Мы поужинали на кухне вчетвером — свежим хлебом, вялеными кисловатыми помидорами и малосольными анчоусами, только что прибывшими из Савоны. Я наверстывал двухлетнюю историю Пьетра-д’Альба, в которой не произошло ровным счетом ничего. Орсини и Гамбале все так же враждовали между собой. Виола так и не появлялась на публике после падения. Ходили слухи, что она искалечена, изуродована, о чем Франческо, без сомнения, предупредил бы меня, будь оно правдой, ведь мне предстояло завтра ее увидеть. Электричество в имение Орсини так и не провели. Болезнь уничтожила треть померанцевых деревьев, и запах нероли уже не чувствовался так сильно при южном ветре. Никто не умер, даже старый почтальон Анджело, всем объявлявший о своей неминуемой и близкой кончине.
Как и матери, я представил друзьям подслащенную версию своего пребывания во Флоренции, проще говоря, врал как сивый мерин. С негатива последних двух лет исчезли Бидзаро, Сара и остальные. Я немного злился на себя, хотя и не понимал в полной мере, что, отсекая воспоминание о них, я калечу прежде всего себя. Мне было восемнадцать, а в восемнадцать никто не хочет выглядеть таким, как есть.
Абзац закурил длинную прямую трубку и предложил мне тоже сделать несколько едких затяжек под Млечным Путем. Анна пошла наверх спать. Я завидовал тому, как они переглядываются, как ищут контакта их руки, не зная усталости и пресыщения. Потом, совершенно вымотанный, я вернулся к себе в сарай, чтобы до следующего дня путешествовать во времени.

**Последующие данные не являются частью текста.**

Lipoic acid metabolism in Haemonchus contortus
Subsystem of Haecon_GEMv07 (haecon-GEM), a genome-scale metabolic model of Haemonchus contortus. It holds 4 reactions and 3 genes.

reaction | equation | compartment | EC | gene rule | PMID
MAR06397 | H+ + lipoic acid + NADH ⇌ dihydrolipoate + NAD+ | cytosol | - | V3C99_007839 | -
MAR06402: octanoyl-[acp]:protein N6-octanoyltransferase | apoA1 + octanoyl-[ACP] → [ACP] + [protein]-N6-(octanoyl)lysine | cytosol | - | V3C99_009339 | -
MAR06403: [protein]-N6-(octanoyl)-L-lysine:an [Fe-S] cluster scaffold protein carrying a [4Fe-4S]2+ cluster sulfurtransferase | [protein]-N6-(octanoyl)lysine + 5 H+ + 7 NADPH + 2 PAPS + 2 SAM → [protein]-N6-(lipoyl)lysine + 2 5-deoxyadenosine + 6 H2O + 2 methionine + 7 NADP+ + 2 PAP | cytosol | - | V3C99_007460 | -
MAR06404: protein N6-(dihydrolipoyl)lysine:NAD+ oxidoreductase | [protein]-N6-(lipoyl)lysine + H+ + NADH ⇌ [protein]-N6-(dihydrolipoyl)lysine + NAD+ | cytosol | - | V3C99_007839 | -
Lipid metabolism > lipid degradation > sphingolipid degradation > sphingosine-1-phosphate lyase
Trochodendron aralioides, MapMan bin assignment (PLAZA 5.0)

Identifier: 5.7.5.4
Parent terms: is a Lipid metabolism > lipid degradation > sphingolipid degradation

Genes assigned to this bin (1):
- TAR374G1158
# RNA biosynthesis > transcriptional regulation > transcription factor (BSD)

Organism: Glycine max
Source: MapMan bin assignment (PLAZA 5.0)

Genes assigned to this bin (17):
- LOC100792113 (BSD domain-containing protein 1)
- LOC100796508 (BSD domain-containing protein 1)
- LOC100778735 (BSD domain-containing protein 1)
- LOC100805729 (uncharacterized LOC100805729)
- LOC100802079 (uncharacterized LOC100802079)
- Glyma.19G152800
- LOC100817191 (protein DOS2)
- LOC100801926 (uncharacterized LOC100801926)
- LOC100780902 (uncharacterized LOC100780902)
- LOC102663027 (uncharacterized LOC102663027)
- LOC100794286 (uncharacterized LOC100794286)
- LOC100813259 (uncharacterized LOC100813259)
- Glyma.17G081900
- LOC100800894 (BSD domain-containing protein)
- LOC100527562 (BSD domain-containing protein)
- LOC100814457 (uncharacterized LOC100814457)
- LOC102665065 (BSD domain-containing protein C22A12.14c)

Identifier: 15.5.33
Parent terms: is a RNA biosynthesis > transcriptional regulation
A KEGG organism pathway
Organism: Solidesulfovibrio sp. DCME (Prokaryotes > Bacteria > Thermodesulfobacteriota > Solidesulfovibrio)
Only part of this genome's gene assignments is listed here.

Reaction sequence 1
1. L-Valine <=> 3-Methyl-2-oxobutanoic acid. L-Valine + 2-Oxoglutarate <=> 3-Methyl-2-oxobutanoic acid + L-Glutamate (R01214, EC 2.6.1.42). Catalysed by branched-chain amino acid aminotransferase: ACP59X_11540.
2. 3-Methyl-2-oxobutanoic acid => 2-Dehydropantoate. 5,10-Methylenetetrahydrofolate + 3-Methyl-2-oxobutanoic acid + H2O <=> Tetrahydrofolate + 2-Dehydropantoate (R01226, EC 2.1.2.11). Catalysed by 3-methyl-2-oxobutanoate hydroxymethyltransferase: panB (ACP59X_10250).
3. 2-Dehydropantoate <=> (R)-Pantoate. Reaction R02472. No gene of this genome is placed on this step.
4. New starting compound: L-Aspartate => beta-Alanine. Reaction R00489. No gene of this genome is placed on this step.
5. (R)-Pantoate + beta-Alanine => Pantothenate. ATP + (R)-Pantoate + beta-Alanine <=> AMP + Diphosphate + Pantothenate (R02473, EC 6.3.2.1). Catalysed by pantoate--beta-alanine ligase: panC (ACP59X_02495).

Further reactions
- Pantetheine 4'-phosphate <=> Dephospho-CoA. ATP + Pantetheine 4'-phosphate <=> Diphosphate + Dephospho-CoA (R03035, EC 2.7.7.3). Catalysed by pantetheine-phosphate adenylyltransferase: coaD (ACP59X_12560).
- Pantetheine 4'-phosphate <=> Dephospho-CoA. Dephospho-CoA + H2O <=> Pantetheine 4'-phosphate + AMP (R03036, EC 3.6.1.9). Catalysed by nucleoside triphosphate diphosphatase: mazG (ACP59X_19635).
- Pyruvate => (S)-2-Acetolactate. (S)-2-Acetolactate + CO2 <=> 2 Pyruvate (R00226, EC 2.2.1.6). Catalysed by acetolactate synthase I/III small subunit: ilvN (ACP59X_12505).
- (S)-2-Acetolactate => (R)-2,3-Dihydroxy-3-methylbutanoate. (R)-2,3-Dihydroxy-3-methylbutanoate + NADP+ <=> (S)-2-Acetolactate + NADPH + H+ (R04439, EC 1.1.1.86). Catalysed by ketol-acid reductoisomerase: ilvC (ACP59X_12500).
- (R)-2,3-Dihydroxy-3-methylbutanoate => 3-Methyl-2-oxobutanoic acid. (R)-2,3-Dihydroxy-3-methylbutanoate <=> 3-Methyl-2-oxobutanoic acid + H2O (R04441, EC 4.2.1.9). Catalysed by dihydroxy-acid dehydratase: ilvD (ACP59X_00125).

The pathway described above: Pantothenate and CoA biosynthesis - Solidesulfovibrio sp. DCME
KEGG pathway soli00770
Class: Metabolism > Metabolism of cofactors and vitamins

Modules complete in this genome
- Valine/isoleucine biosynthesis, pyruvate => valine / 2-oxobutanoate => isoleucine (M00019)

В ту ночь я спал так, как не спал уже много месяцев, — на тюфяке из свежей соломы, в сладком запахе золотистой травы, еще хранящей призрачную зелень. Мне снилось, что тысячные косяки анчоусов текут по улицам Флоренции, сверкая ртутными боками. «Это к удаче», — сказала мне Анна на следующее утро с абсолютной и заразительной убежденностью полного профана. Я стал над ней подшучивать, притворяться, что совсем не верю в приметы. И неожиданно сам стал надеяться, что легендарная фортуна Виталиани — известная своим отсутствием — наконец-то обратится ко мне лицом.
Днем в мастерскую прибыл секретарь Франческо. Он вручил мне два конверта. Первый содержал аванс в две тысячи лир. Я отдал половину Абзацу и Анне, которые вытаращились на банкноты и сначала наотрез отказывались их принимать. Они согласились, только когда я объявил им, что деньги даю для ребенка и на установку новой печки, которая будет хорошо обогревать весь дом. Во втором конверте было рукописное приглашение на открытке с тисненым гербом Орсини: «Маркиз и маркиза Орсини, их сыновья Стефано и Франческо и дочь Виола рады пригласить Вас на виллу Орсини на ужин, который состоится 3 января 1923 года в 20:30».